72. Salmochelin SX via diffusion extracellular to periplasm (SALCHSXtex)
   Salmochelin-SX [extracellular space] <-> Salmochelin-SX [periplasm]

73. Selenate transport via diffusion (extracellular to periplasm) (SELtex)
   Selenate [extracellular space] <-> Selenate [periplasm]

74. Selenite transport via diffusion (extracellular to periplasm) (SLNTtex)
   Selenite [extracellular space] <-> Selenite [periplasm]

75. Sulfite transport via diffusion (extracellular to periplasm) (SO3tex)
   Sulfite [extracellular space] <-> Sulfite [periplasm]

76. Sulfate transport via diffusion (extracellular to periplasm) (SO4tex)
   Sulfate [extracellular space] <-> Sulfate [periplasm]
   Genes: k141_31_45

77. Spermidine transport via diffusion (extracellular to periplasm) (SPMDtex)
   Spermidine [extracellular space] <-> Spermidine [periplasm]

78. Sucrose transport transport via diffusion (extracellular to periplasm) (SUCRtex)
   Sucrose [extracellular space] <-> Sucrose [periplasm]

79. Phospho-L-threonine transport via diffusion (extracellular to periplasm) (THRPtex)
   L-Threonine O-3-phosphate [extracellular space] <-> L-Threonine O-3-phosphate [periplasm]

80. Trehalose transport via diffusion (extracellular to periplasm) (TREtex)
   Trehalose [extracellular space] <-> Trehalose [periplasm]

81. Thiosulfate transport via diffusion (extracellular to periplasm) (TSULtex)
   Thiosulfate [extracellular space] <-> Thiosulfate [periplasm]

82. Tetracycline transport via diffusion (extracellular to periplasm) (TTRCYCtex)
   Tetracycline [extracellular space] <-> Tetracycline [periplasm]

83. UDPglucose transport via diffusion (extracellular to periplasm) (UDPGtex)
   UDPglucose [extracellular space] <-> UDPglucose [periplasm]

84. Uracil transport via diffusion (extracellular to periplasm) (URAtex)
   Uracil [extracellular space] <-> Uracil [periplasm]

85. L-valine transport via diffusion (extracellular to periplasm) (VALtex)
   L-Valine [extracellular space] <-> L-Valine [periplasm]

86. XMP transport via diffusion (extracellular to periplasm) (XMPtex)
   Xanthosine 5'-phosphate [extracellular space] <-> Xanthosine 5'-phosphate [periplasm]

87. D-xylose transport via diffusion (extracellular to periplasm) (XYLtex)
   D-Xylose [extracellular space] <-> D-Xylose [periplasm]
One subsystem of universe_gramneg (cdanielmachado/carveme), a genome-scale metabolic model of an organism or community that the file does not name: 63 reactions.
The model file names no subsystems; reactions are grouped by the subsystem or pathway that their identifiers have in BiGG, VMH, KEGG or MetaCyc.

1. ATP synthase (four protons for one ATP) (periplasm), EC 3.6.3.14
   ADP [cytosol] + 4 H+ [periplasm] + Phosphate [cytosol] <-> ATP [cytosol] + H2O [cytosol] + 3 H+ [cytosol]

2. Calcium transport via ABC system, EC 3.6.3.8
   ATP [cytosol] + Calcium [extracellular space] + H2O [cytosol] -> ADP [cytosol] + Calcium [cytosol] + H+ [cytosol] + Phosphate [cytosol]

3. Cytochrome oxidase bd (ubiquinol-8: 2 protons)
   2 H+ [cytosol] + 0.5 O2 [cytosol] + Ubiquinol-8 [cytosol] -> H2O [cytosol] + 2 H+ [extracellular space] + Ubiquinone-8 [cytosol]

4. Cytochrome oxidase bd (ubiquinol-8: 2 protons) (periplasm)
   2 H+ [cytosol] + 0.5 O2 [cytosol] + Ubiquinol-8 [cytosol] -> H2O [cytosol] + 2 H+ [periplasm] + Ubiquinone-8 [cytosol]

5. Cytochrome oxidase bo3 (ubiquinol-8: 4 protons) (periplasm)
   4 H+ [cytosol] + 0.5 O2 [cytosol] + Ubiquinol-8 [cytosol] -> H2O [cytosol] + 4 H+ [periplasm] + Ubiquinone-8 [cytosol]

6. Formate dehydrogenase (quinone-8) (periplasm)
   Formate [periplasm] + 2 H+ [cytosol] + Ubiquinone-8 [cytosol] -> CO2 [periplasm] + H+ [periplasm] + Ubiquinol-8 [cytosol]

7. Formate dehydrogenase (quinone-8) (periplasm), EC 1.2.2.1
   Formate [periplasm] + 2 H+ [cytosol] + Ubiquinone-8 [cytosol] -> CO2 [cytosol] + H+ [periplasm] + Ubiquinol-8 [cytosol]

8. Glycerol-3-phosphate dehydrogenase (ubiquinone-8)
   Glycerol 3-phosphate + Ubiquinone-8 -> Dihydroxyacetone phosphate + Ubiquinol-8  (cytosol)

9. Glucose dehydrogenase (ubiquinone-8 as acceptor) (periplasm)
   D-Glucose [periplasm] + H2O [periplasm] + Ubiquinone-8 [cytosol] -> D-Gluconate [periplasm] + H+ [periplasm] + Ubiquinol-8 [cytosol]

10. Hydrogenase (ubiquinone-8: 2 protons) (periplasm)
   Hydrogen [cytosol] + 2 H+ [cytosol] + Ubiquinone-8 [cytosol] -> 2 H+ [periplasm] + Ubiquinol-8 [cytosol]

11. D-lactate dehydrogenase
   D-Lactate + Ubiquinone-8 -> Pyruvate + Ubiquinol-8  (cytosol)

12. Pyruvate oxidase
   H2O + Pyruvate + Ubiquinone-8 -> Acetate + CO2 + Ubiquinol-8  (cytosol)

13. L-Lactate dehydrogenase (ubiquinone), EC 1.1.2.3
   L-Lactate + Ubiquinone-8 -> Pyruvate + Ubiquinol-8  (cytosol)

14. NADH dehydrogenase (ubiquinone-8 & 3 protons) (periplasm), EC 1.6.5.3
   4 H+ [cytosol] + Nicotinamide adenine dinucleotide - reduced [cytosol] + Ubiquinone-8 [cytosol] -> 3 H+ [periplasm] + Nicotinamide adenine dinucleotide [cytosol] + Ubiquinol-8 [cytosol]

15. NADH dehydrogenase (ubiquinone-8 )
   H+ + Nicotinamide adenine dinucleotide - reduced + Ubiquinone-8 -> Nicotinamide adenine dinucleotide + Ubiquinol-8  (cytosol)

16. NADPH Quinone Reductase (Ubiquinone-8)
   H+ + Nicotinamide adenine dinucleotide phosphate - reduced + Ubiquinone-8 -> Nicotinamide adenine dinucleotide phosphate + Ubiquinol-8  (cytosol)

17. NAD transhydrogenase, EC 1.6.1.1, 1.6.1.2, 1.6.1.3
   Nicotinamide adenine dinucleotide + Nicotinamide adenine dinucleotide phosphate - reduced -> Nicotinamide adenine dinucleotide - reduced + Nicotinamide adenine dinucleotide phosphate  (cytosol)
- ATP + CoA + fa11 → PPi + AMP + Iso-C17:0 CoA in the cytosol. fatty-acid--CoA ligase (Iso-C17:0) (EC 6.2.1.3), no gene assigned.
- ATP + CoA + Oleate → PPi + H+ + AMP + cis-octadec-9-enoyl-coa in the cytosol. acyl coa transferase (c18:1(c9)) (EC 6.2.1.3), no gene assigned.
- 12 H+ + 8 NADPH + 4 Malonyl-acyl-carrierprotein- + Iso-C6:0 ACP → 4 H2O + 4 CO2 + 8 NADP + 4 ACP + Iso-C14:0 ACP in the cytosol. b-ketoacyl synthetase (Iso-C14:0) (EC 2.3.1.179, 2.3.1.41), encoded by k141_244_6920_8146.
- 12 H+ + 8 NADPH + 4 Malonyl-acyl-carrierprotein- + Iso-C7:0 ACP → 4 H2O + 4 CO2 + 8 NADP + 4 ACP + iso-C15:0 ACP in the cytosol. b-ketoacyl synthetase (Iso-C15:0) (EC 2.3.1.179, 2.3.1.41), encoded by k141_244_6920_8146.
- 15 H+ + 10 NADPH + 5 Malonyl-acyl-carrierprotein- + Fatty Acid (n-C5:0 ACP) → 5 H2O + 5 CO2 + 10 NADP + 5 ACP + pentadecanoyl-ACP (n-C15:0ACP) in the cytosol. b-ketoacyl synthetase (C15:0) (EC 2.3.1.179, 2.3.1.41), encoded by k141_244_6920_8146.
- 15 H+ + 10 NADPH + 5 Malonyl-acyl-carrierprotein- + Iso-C6:0 ACP → 5 H2O + 5 CO2 + 10 NADP + 5 ACP + Iso-C16:0 ACP in the cytosol. b-ketoacyl synthetase (Iso-C16:0) (EC 2.3.1.179, 2.3.1.41), encoded by k141_244_6920_8146.
- 18 H+ + 12 NADPH + 6 Malonyl-acyl-carrierprotein- + Fatty Acid (n-C5:0 ACP) → 6 H2O + 6 CO2 + 12 NADP + 6 ACP + heptadecanoyl-ACP (n-C17:0ACP) in the cytosol. b-ketoacyl synthetase (C17:0) (EC 2.3.1.179, 2.3.1.41), encoded by k141_244_6920_8146.
- H+ + Malonyl-acyl-carrierprotein- → CO2 + Acetyl-ACP in the cytosol. MALONYL-ACPDECARBOX-RXN (EC 2.3.1.179, 2.3.1.41), encoded by k141_244_6920_8146.
- H+ + Malonyl-acyl-carrierprotein- + Acetyl-ACP → CO2 + Acetoacetyl-ACP + ACP in the cytosol. Acyl-[acyl-carrier-protein]:malonyl-[acyl-carrier-protein] C-acyltransferase (decarboxylating) (EC 2.3.1.179, 2.3.1.41), encoded by k141_244_6061_6792 or k141_342_10596_9121 or k141_244_6920_8146 or k141_244_4059_4934.
- H2O + Stearoyl-[acyl-carrier protein] → H+ + ACP + ocdca in the cytosol. RXN-9548 (EC 3.1.2.14), no gene assigned.

Genes: k141_244_6061_6792, k141_342_10596_9121, k141_244_6920_8146, k141_244_4059_4934, k141_215_6390_8156

Subsystem: stearate biosynthesis IV
  3,24-Dioxocholest-4-en-26-oyl-CoA <=> 3-Oxochol-4-en-24-oyl-CoA. 3,24-Dioxocholest-4-en-26-oyl-CoA + CoA <=> 3-Oxochol-4-en-24-oyl-CoA + Propanoyl-CoA (R13467, EC 2.3.1.16). Catalysed by acetyl-CoA acyltransferase: G3H79_05005, G3H79_26270, G3H79_07790, G3H79_26400, G3H79_32230.
  3,22-Dioxochol-4-en-24-oyl-CoA <=> 3-Oxopregnene-20-carboxyl-CoA. 3,22-Dioxochol-4-en-24-oyl-CoA + CoA <=> 3-Oxopregnene-20-carboxyl-CoA + Acetyl-CoA (R13471, EC 2.3.1.16). Catalysed by acetyl-CoA acyltransferase: G3H79_05005, G3H79_26270, G3H79_07790, G3H79_26400, G3H79_32230.
  3-Oxo-4,17-pregnadiene-20-carboxyl-CoA <=> 17-Hydroxy-3-oxo-4-pregnene-20-carboxyl-CoA. 3-Oxo-4,17-pregnadiene-20-carboxyl-CoA + H2O <=> 17-Hydroxy-3-oxo-4-pregnene-20-carboxyl-CoA (R13473, EC 4.2.1.-). Catalysed by 3-oxo-4,17-pregnadiene-20-carboxyl-CoA hydratase beta subunit: G3H79_18805.
  3-[(3aS,4S,5R,7aS)-5-Hydroxy-7a-methyl-1-oxooctahydro-1H-inden-4-yl]-3-oxopropanoyl-CoA <=> (3aS,4S,5R,7aS)-5-Hydroxy-7a-methyl-1-oxooctahydro-1H-indene-4-carboxyl-CoA + Acetyl-CoA. 3-[(3aS,4S,5R,7aS)-5-Hydroxy-7a-methyl-1-oxooctahydro-1H-inden-4-yl]-3-oxopropanoyl-CoA + CoA <=> (3aS,4S,5R,7aS)-5-Hydroxy-7a-methyl-1-oxooctahydro-1H-indene-4-carboxyl-CoA + Acetyl-CoA (R13479, EC 2.3.1.16). Catalysed by acetyl-CoA acyltransferase: G3H79_05005, G3H79_26270, G3H79_07790, G3H79_26400, G3H79_32230.
  9-Carboxy-6-methyl-3,7-dioxononanoyl-CoA <=> 7-Carboxy-4-methyl-5-oxoheptanoyl-CoA. 9-Carboxy-6-methyl-3,7-dioxononanoyl-CoA + CoA <=> 7-Carboxy-4-methyl-5-oxoheptanoyl-CoA + Acetyl-CoA (R13483, EC 2.3.1.16). Catalysed by acetyl-CoA acyltransferase: G3H79_05005, G3H79_26270, G3H79_07790, G3H79_26400, G3H79_32230.

Other genes on the map
  G3H79_04785: CoA transferase [K01796; EC 5.1.99.4]

The pathway described above: Microbial metabolism in diverse environments - Streptomyces aureoverticillatus
KEGG pathway saov01120

Modules complete in this genome
  Ectoine biosynthesis, aspartate => ectoine (M00033)
  Pentose phosphate pathway (Pentose phosphate cycle) (M00004)
  Pentose phosphate pathway, oxidative phase, glucose-6P => ribulose-5P (M00006)
  Pentose phosphate pathway, non-oxidative phase, fructose-6P => ribose-5P (M00007)
  Assimilatory sulfate reduction, sulfate => H2S (M00176)
  Phosphate acetyltransferase-acetate kinase pathway, acetyl-CoA => acetate (M00579)
  CAM (Crassulacean acid metabolism), dark (M00168)
  Methylcitrate cycle (M00982)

──────

- Exercise instructions
Of the lines in the listing, some hold the word "Cytochrome". Report how many, and only that.

- Task output
3